▶ **HOW TO COMPLETE THIS TASK**:
I need the lines below from the one with "Source: Rummagene, which" down to the one with "Caption: Supplementary Data" reproduced exactly, both ends included, and nothing else.

(Extracted records)

::::

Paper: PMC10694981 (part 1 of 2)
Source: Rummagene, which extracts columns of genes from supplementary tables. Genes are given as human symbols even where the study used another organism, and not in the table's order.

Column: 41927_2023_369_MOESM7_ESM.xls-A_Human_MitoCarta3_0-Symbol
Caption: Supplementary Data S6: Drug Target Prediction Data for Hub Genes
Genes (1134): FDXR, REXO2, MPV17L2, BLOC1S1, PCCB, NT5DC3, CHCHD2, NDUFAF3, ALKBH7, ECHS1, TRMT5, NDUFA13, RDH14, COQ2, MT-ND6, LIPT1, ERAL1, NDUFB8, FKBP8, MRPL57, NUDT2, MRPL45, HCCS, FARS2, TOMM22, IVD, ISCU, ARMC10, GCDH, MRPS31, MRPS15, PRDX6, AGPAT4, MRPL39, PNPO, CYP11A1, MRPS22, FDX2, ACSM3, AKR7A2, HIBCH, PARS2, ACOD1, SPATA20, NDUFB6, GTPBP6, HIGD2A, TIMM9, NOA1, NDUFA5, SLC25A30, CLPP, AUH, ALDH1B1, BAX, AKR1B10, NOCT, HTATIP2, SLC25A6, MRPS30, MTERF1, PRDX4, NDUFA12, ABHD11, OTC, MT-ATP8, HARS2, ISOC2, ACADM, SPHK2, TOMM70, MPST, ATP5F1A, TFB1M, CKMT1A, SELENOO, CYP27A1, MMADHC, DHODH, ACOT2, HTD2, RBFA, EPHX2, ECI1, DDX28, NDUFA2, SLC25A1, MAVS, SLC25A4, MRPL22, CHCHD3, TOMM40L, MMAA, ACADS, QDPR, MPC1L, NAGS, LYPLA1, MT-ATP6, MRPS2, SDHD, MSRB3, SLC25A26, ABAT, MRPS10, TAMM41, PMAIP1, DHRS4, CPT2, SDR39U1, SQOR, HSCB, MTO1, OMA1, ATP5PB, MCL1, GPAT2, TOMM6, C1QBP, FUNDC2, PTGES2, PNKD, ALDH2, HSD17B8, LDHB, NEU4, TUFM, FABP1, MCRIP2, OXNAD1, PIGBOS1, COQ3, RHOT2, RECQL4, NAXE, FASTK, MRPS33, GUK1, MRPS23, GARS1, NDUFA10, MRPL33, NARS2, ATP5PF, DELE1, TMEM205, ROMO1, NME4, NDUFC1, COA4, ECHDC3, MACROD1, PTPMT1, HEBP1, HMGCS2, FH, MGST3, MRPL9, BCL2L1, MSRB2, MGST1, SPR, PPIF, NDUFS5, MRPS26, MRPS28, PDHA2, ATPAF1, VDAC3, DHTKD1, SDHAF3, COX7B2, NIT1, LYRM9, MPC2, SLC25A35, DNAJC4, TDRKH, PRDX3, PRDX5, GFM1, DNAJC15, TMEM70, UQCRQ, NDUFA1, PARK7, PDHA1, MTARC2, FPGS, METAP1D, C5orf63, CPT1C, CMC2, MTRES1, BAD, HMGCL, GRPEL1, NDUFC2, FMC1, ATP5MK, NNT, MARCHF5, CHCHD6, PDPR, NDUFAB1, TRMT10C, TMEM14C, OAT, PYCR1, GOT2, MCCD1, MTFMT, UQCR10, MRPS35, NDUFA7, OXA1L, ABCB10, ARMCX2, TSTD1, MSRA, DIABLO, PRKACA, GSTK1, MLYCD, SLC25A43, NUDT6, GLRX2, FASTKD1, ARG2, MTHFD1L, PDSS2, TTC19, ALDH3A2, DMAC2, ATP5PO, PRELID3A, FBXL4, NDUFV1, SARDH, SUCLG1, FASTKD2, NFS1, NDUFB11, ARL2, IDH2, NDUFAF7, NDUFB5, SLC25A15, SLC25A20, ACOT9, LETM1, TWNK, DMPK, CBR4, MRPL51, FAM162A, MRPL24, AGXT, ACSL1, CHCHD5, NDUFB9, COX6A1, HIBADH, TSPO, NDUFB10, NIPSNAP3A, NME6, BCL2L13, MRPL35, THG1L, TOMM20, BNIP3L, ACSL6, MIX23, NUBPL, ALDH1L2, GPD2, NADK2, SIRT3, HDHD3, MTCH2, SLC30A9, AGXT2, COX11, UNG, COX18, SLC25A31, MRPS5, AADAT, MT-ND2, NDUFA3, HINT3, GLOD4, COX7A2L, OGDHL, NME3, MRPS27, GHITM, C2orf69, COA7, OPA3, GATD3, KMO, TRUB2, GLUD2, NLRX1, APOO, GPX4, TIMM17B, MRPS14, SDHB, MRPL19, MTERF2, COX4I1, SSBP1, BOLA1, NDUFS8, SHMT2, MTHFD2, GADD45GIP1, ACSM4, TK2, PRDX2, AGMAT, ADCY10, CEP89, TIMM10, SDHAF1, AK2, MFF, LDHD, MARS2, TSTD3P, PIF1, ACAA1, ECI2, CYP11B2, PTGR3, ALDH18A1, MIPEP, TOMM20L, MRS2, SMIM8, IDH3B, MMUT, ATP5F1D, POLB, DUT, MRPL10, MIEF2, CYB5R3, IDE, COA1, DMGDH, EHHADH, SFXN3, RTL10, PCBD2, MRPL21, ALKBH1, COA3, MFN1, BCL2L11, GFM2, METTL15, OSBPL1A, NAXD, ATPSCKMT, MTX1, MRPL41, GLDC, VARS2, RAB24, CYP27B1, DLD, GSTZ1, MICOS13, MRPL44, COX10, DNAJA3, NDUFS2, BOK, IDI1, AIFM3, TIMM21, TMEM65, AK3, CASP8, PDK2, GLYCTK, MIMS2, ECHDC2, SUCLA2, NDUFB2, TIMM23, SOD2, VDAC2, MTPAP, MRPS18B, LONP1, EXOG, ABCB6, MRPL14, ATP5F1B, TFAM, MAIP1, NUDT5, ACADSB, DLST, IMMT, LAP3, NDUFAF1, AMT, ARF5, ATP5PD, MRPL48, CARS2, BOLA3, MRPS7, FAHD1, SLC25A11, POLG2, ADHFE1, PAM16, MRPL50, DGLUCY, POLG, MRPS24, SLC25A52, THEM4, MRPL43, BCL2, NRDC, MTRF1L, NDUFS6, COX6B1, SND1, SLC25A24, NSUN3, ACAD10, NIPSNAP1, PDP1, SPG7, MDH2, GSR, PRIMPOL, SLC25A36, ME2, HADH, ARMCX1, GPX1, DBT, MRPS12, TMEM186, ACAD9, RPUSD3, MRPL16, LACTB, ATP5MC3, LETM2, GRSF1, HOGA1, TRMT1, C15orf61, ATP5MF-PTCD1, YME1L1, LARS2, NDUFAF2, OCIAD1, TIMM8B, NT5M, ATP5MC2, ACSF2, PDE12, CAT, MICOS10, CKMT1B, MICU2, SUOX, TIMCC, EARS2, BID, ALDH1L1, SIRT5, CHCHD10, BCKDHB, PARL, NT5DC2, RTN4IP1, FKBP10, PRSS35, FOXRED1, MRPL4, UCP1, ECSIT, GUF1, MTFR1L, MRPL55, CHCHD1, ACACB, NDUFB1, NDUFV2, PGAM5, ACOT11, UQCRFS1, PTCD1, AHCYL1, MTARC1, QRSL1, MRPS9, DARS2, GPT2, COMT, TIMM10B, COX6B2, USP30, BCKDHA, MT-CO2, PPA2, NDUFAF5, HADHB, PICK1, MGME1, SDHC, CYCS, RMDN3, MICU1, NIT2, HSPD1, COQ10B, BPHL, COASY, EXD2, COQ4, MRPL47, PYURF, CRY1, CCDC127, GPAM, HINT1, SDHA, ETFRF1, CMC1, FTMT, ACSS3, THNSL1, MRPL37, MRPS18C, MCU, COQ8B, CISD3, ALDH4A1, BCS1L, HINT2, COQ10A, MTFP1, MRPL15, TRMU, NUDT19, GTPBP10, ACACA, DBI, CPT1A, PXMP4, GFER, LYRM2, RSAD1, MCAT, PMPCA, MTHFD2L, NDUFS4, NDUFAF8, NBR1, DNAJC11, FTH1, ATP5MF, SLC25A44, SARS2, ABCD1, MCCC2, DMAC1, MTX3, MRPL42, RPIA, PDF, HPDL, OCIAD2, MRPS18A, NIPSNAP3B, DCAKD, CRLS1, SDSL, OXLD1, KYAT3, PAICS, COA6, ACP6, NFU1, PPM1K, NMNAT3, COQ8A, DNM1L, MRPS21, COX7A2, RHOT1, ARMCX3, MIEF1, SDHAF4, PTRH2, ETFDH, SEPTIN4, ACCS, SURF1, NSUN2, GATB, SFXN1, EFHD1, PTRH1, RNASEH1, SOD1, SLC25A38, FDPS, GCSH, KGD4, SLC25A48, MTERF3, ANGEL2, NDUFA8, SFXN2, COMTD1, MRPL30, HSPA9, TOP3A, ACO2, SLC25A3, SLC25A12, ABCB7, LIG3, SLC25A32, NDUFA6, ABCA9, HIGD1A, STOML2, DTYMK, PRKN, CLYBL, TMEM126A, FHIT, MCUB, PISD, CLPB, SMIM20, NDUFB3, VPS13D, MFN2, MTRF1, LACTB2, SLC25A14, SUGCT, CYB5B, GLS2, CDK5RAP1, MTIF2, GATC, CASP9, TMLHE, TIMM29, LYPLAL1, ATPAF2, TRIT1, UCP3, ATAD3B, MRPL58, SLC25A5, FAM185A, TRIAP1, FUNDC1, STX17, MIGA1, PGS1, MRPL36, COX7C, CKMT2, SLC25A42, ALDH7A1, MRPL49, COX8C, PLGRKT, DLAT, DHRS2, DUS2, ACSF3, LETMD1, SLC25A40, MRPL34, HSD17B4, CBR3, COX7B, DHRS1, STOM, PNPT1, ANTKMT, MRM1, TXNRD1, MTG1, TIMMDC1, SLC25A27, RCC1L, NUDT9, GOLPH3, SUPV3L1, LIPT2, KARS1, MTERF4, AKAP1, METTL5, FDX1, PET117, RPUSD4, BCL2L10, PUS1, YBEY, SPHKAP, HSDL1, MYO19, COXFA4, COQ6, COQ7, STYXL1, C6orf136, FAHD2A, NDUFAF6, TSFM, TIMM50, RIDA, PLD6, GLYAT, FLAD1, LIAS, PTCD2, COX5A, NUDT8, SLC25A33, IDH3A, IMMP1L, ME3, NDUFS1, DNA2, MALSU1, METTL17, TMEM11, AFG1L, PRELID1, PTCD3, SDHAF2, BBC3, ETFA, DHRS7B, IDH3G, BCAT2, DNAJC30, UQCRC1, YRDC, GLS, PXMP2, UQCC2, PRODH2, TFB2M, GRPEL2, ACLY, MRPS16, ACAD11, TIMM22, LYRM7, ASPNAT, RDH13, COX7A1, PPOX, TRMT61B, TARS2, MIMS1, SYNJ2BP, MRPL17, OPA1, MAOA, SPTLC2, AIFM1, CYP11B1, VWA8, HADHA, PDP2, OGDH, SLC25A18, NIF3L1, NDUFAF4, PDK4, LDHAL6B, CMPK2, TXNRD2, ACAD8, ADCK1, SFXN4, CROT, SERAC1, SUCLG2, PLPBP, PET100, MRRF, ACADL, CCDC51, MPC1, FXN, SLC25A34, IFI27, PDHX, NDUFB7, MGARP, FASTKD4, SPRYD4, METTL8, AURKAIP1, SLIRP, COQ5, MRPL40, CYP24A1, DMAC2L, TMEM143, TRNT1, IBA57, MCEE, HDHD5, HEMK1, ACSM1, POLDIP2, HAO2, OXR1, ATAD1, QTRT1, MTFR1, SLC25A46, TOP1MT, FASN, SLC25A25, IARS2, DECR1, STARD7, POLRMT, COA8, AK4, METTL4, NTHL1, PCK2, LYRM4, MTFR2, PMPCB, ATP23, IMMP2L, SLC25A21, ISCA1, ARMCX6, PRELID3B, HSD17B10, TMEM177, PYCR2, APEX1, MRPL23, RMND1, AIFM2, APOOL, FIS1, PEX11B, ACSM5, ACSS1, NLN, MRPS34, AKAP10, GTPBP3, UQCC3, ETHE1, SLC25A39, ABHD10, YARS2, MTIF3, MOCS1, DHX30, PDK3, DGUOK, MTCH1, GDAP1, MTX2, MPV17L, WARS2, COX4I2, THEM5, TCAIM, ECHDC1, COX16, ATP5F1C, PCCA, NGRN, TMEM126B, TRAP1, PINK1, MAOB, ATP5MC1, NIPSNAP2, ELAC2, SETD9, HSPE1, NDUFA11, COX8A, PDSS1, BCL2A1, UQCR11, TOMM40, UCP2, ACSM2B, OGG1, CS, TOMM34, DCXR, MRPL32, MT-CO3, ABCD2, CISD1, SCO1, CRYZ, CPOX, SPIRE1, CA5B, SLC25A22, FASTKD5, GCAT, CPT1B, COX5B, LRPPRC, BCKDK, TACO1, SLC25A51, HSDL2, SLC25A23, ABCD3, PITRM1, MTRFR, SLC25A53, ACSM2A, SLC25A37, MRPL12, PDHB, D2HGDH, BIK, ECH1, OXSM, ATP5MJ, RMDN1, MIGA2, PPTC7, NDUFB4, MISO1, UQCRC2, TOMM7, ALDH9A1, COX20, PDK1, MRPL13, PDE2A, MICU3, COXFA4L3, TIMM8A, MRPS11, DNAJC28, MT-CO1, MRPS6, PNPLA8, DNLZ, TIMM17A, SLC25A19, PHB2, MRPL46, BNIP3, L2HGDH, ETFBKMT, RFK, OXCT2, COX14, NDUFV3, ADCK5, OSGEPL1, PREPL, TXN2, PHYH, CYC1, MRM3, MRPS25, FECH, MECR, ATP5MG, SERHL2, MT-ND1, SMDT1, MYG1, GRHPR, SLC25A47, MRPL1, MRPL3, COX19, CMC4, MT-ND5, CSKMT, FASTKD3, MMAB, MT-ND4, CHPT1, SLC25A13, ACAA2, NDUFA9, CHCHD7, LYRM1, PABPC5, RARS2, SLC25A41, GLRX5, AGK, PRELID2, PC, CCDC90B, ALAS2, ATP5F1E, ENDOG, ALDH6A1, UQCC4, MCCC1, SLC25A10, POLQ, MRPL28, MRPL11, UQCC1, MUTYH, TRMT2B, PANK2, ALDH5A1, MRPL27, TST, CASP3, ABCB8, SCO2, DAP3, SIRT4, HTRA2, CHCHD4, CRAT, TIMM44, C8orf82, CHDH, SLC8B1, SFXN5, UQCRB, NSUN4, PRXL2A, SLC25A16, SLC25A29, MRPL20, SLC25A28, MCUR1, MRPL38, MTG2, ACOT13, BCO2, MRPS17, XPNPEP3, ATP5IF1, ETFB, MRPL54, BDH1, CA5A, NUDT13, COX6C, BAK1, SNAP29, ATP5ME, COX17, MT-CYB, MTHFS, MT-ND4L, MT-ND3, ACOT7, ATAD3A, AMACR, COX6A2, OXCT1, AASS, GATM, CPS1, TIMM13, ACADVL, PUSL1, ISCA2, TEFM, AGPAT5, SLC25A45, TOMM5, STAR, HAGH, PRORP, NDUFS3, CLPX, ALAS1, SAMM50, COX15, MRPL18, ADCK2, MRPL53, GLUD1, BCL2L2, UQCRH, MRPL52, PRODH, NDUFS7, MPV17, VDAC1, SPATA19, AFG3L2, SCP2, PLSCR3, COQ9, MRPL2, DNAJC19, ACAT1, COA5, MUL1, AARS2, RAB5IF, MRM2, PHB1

::::

▶ **ANSWER**:
Source: Rummagene, which extracts columns of genes from supplementary tables. Genes are given as human symbols even where the study used another organism, and not in the table's order.

Column: 41927_2023_369_MOESM7_ESM.xls-A_Human_MitoCarta3_0-Symbol
Caption: Supplementary Data S6: Drug Target Prediction Data for Hub Genes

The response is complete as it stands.